**Task goal**
What is needed here is an exact reprint of every record below.

**Extracted data**
Compounds and their targets, Probes & Drugs
Organism: Homo sapiens
Each line gives the genes, then the name.

BTK (covalent; biochemical pActivity 6.22; cellular pActivity 6.22) -> PD137208
BTK (covalent; biochemical pActivity 6.23) -> PD235091
BTK (covalent; biochemical pActivity 6.24; cellular pActivity 6.24) -> PD224905
BTK (covalent; biochemical pActivity 6.3) -> PD137743
BTK (covalent; biochemical pActivity 6.34; cellular pActivity 6.34) -> PD235260
BTK (covalent; biochemical pActivity 6.37) -> PD137704
BTK (covalent; biochemical pActivity 6.44; cellular pActivity 6.44) -> PD137221
BTK (covalent; biochemical pActivity 6.45; cellular pActivity 6.45) -> PD235262
BTK (covalent; biochemical pActivity 6.47) -> PD224459
BTK (covalent; biochemical pActivity 6.5) -> PD136933
BTK (covalent; biochemical pActivity 6.5) -> PD225072
BTK (covalent; biochemical pActivity 6.54; cellular pActivity 6.54) -> PD169917
BTK (covalent; biochemical pActivity 6.55; cellular pActivity 6.55) -> PD137217
BTK (covalent; biochemical pActivity 6.56; cellular pActivity 6.56) -> PD137201
BTK (covalent; biochemical pActivity 6.57) -> PD225079
BTK (covalent; biochemical pActivity 6.57; cellular pActivity 5.7) -> PD137985
BTK (covalent; biochemical pActivity 6.58) -> PD136934
BTK (covalent; biochemical pActivity 6.61; cellular pActivity 6.61) -> PD137374
BTK (covalent; biochemical pActivity 6.64; cellular pActivity 6.64) -> PD137228
BTK (covalent; biochemical pActivity 6.65) -> PD137112
BTK (covalent; biochemical pActivity 6.65; cellular pActivity 6.65) -> PD224857
BTK (covalent; biochemical pActivity 6.65; cellular pActivity 6.65); TEC (biochemical pActivity 6.62); EGFR (biochemical pActivity 6.57) -> PD235451
BTK (covalent; biochemical pActivity 6.66) -> PD224434
BTK (covalent; biochemical pActivity 6.66) -> PD234696
BTK (covalent; biochemical pActivity 6.68) -> PD139107
BTK (covalent; biochemical pActivity 6.68; cellular pActivity 6.68) -> PD137207
BTK (covalent; biochemical pActivity 6.68; cellular pActivity 6.68) -> PD224909
BTK (covalent; biochemical pActivity 6.68; cellular pActivity 6.68) -> PD235264
BTK (covalent; biochemical pActivity 6.71; cellular pActivity 6.71) -> PD137202
BTK (covalent; biochemical pActivity 6.73; cellular pActivity 6.73) -> PD137372
BTK (covalent; biochemical pActivity 6.74) -> PD137737
BTK (covalent; biochemical pActivity 6.75; cellular pActivity 6.75) -> PD224849
BTK (covalent; biochemical pActivity 6.75; cellular pActivity 6.75) -> PD224862
BTK (covalent; biochemical pActivity 6.8) -> PD169911
BTK (covalent; biochemical pActivity 6.81) -> PD235094
BTK (covalent; biochemical pActivity 6.82) -> PD169856
BTK (covalent; biochemical pActivity 6.82; cellular pActivity 6.82) -> PD169867
BTK (covalent; biochemical pActivity 6.84) -> PD169971
BTK (covalent; biochemical pActivity 6.84; cellular pActivity 6.84) -> PD235266
BTK (covalent; biochemical pActivity 6.84; cellular pActivity 6.84); EGFR (biochemical pActivity 7.0); TEC (biochemical pActivity 7.2) -> PD235452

**Output below**
Compounds and their targets, Probes & Drugs
Organism: Homo sapiens
Each line gives the genes, then the name.

BTK (covalent; biochemical pActivity 6.22; cellular pActivity 6.22) -> PD137208
BTK (covalent; biochemical pActivity 6.23) -> PD235091
BTK (covalent; biochemical pActivity 6.24; cellular pActivity 6.24) -> PD224905
BTK (covalent; biochemical pActivity 6.3) -> PD137743
BTK (covalent; biochemical pActivity 6.34; cellular pActivity 6.34) -> PD235260
BTK (covalent; biochemical pActivity 6.37) -> PD137704
BTK (covalent; biochemical pActivity 6.44; cellular pActivity 6.44) -> PD137221
BTK (covalent; biochemical pActivity 6.45; cellular pActivity 6.45) -> PD235262
BTK (covalent; biochemical pActivity 6.47) -> PD224459
BTK (covalent; biochemical pActivity 6.5) -> PD136933
BTK (covalent; biochemical pActivity 6.5) -> PD225072
BTK (covalent; biochemical pActivity 6.54; cellular pActivity 6.54) -> PD169917
BTK (covalent; biochemical pActivity 6.55; cellular pActivity 6.55) -> PD137217
BTK (covalent; biochemical pActivity 6.56; cellular pActivity 6.56) -> PD137201
BTK (covalent; biochemical pActivity 6.57) -> PD225079
BTK (covalent; biochemical pActivity 6.57; cellular pActivity 5.7) -> PD137985
BTK (covalent; biochemical pActivity 6.58) -> PD136934
BTK (covalent; biochemical pActivity 6.61; cellular pActivity 6.61) -> PD137374
BTK (covalent; biochemical pActivity 6.64; cellular pActivity 6.64) -> PD137228
BTK (covalent; biochemical pActivity 6.65) -> PD137112
BTK (covalent; biochemical pActivity 6.65; cellular pActivity 6.65) -> PD224857
BTK (covalent; biochemical pActivity 6.65; cellular pActivity 6.65); TEC (biochemical pActivity 6.62); EGFR (biochemical pActivity 6.57) -> PD235451
BTK (covalent; biochemical pActivity 6.66) -> PD224434
BTK (covalent; biochemical pActivity 6.66) -> PD234696
BTK (covalent; biochemical pActivity 6.68) -> PD139107
BTK (covalent; biochemical pActivity 6.68; cellular pActivity 6.68) -> PD137207
BTK (covalent; biochemical pActivity 6.68; cellular pActivity 6.68) -> PD224909
BTK (covalent; biochemical pActivity 6.68; cellular pActivity 6.68) -> PD235264
BTK (covalent; biochemical pActivity 6.71; cellular pActivity 6.71) -> PD137202
BTK (covalent; biochemical pActivity 6.73; cellular pActivity 6.73) -> PD137372
BTK (covalent; biochemical pActivity 6.74) -> PD137737
BTK (covalent; biochemical pActivity 6.75; cellular pActivity 6.75) -> PD224849
BTK (covalent; biochemical pActivity 6.75; cellular pActivity 6.75) -> PD224862
BTK (covalent; biochemical pActivity 6.8) -> PD169911
BTK (covalent; biochemical pActivity 6.81) -> PD235094
BTK (covalent; biochemical pActivity 6.82) -> PD169856
BTK (covalent; biochemical pActivity 6.82; cellular pActivity 6.82) -> PD169867
BTK (covalent; biochemical pActivity 6.84) -> PD169971
BTK (covalent; biochemical pActivity 6.84; cellular pActivity 6.84) -> PD235266
BTK (covalent; biochemical pActivity 6.84; cellular pActivity 6.84); EGFR (biochemical pActivity 7.0); TEC (biochemical pActivity 7.2) -> PD235452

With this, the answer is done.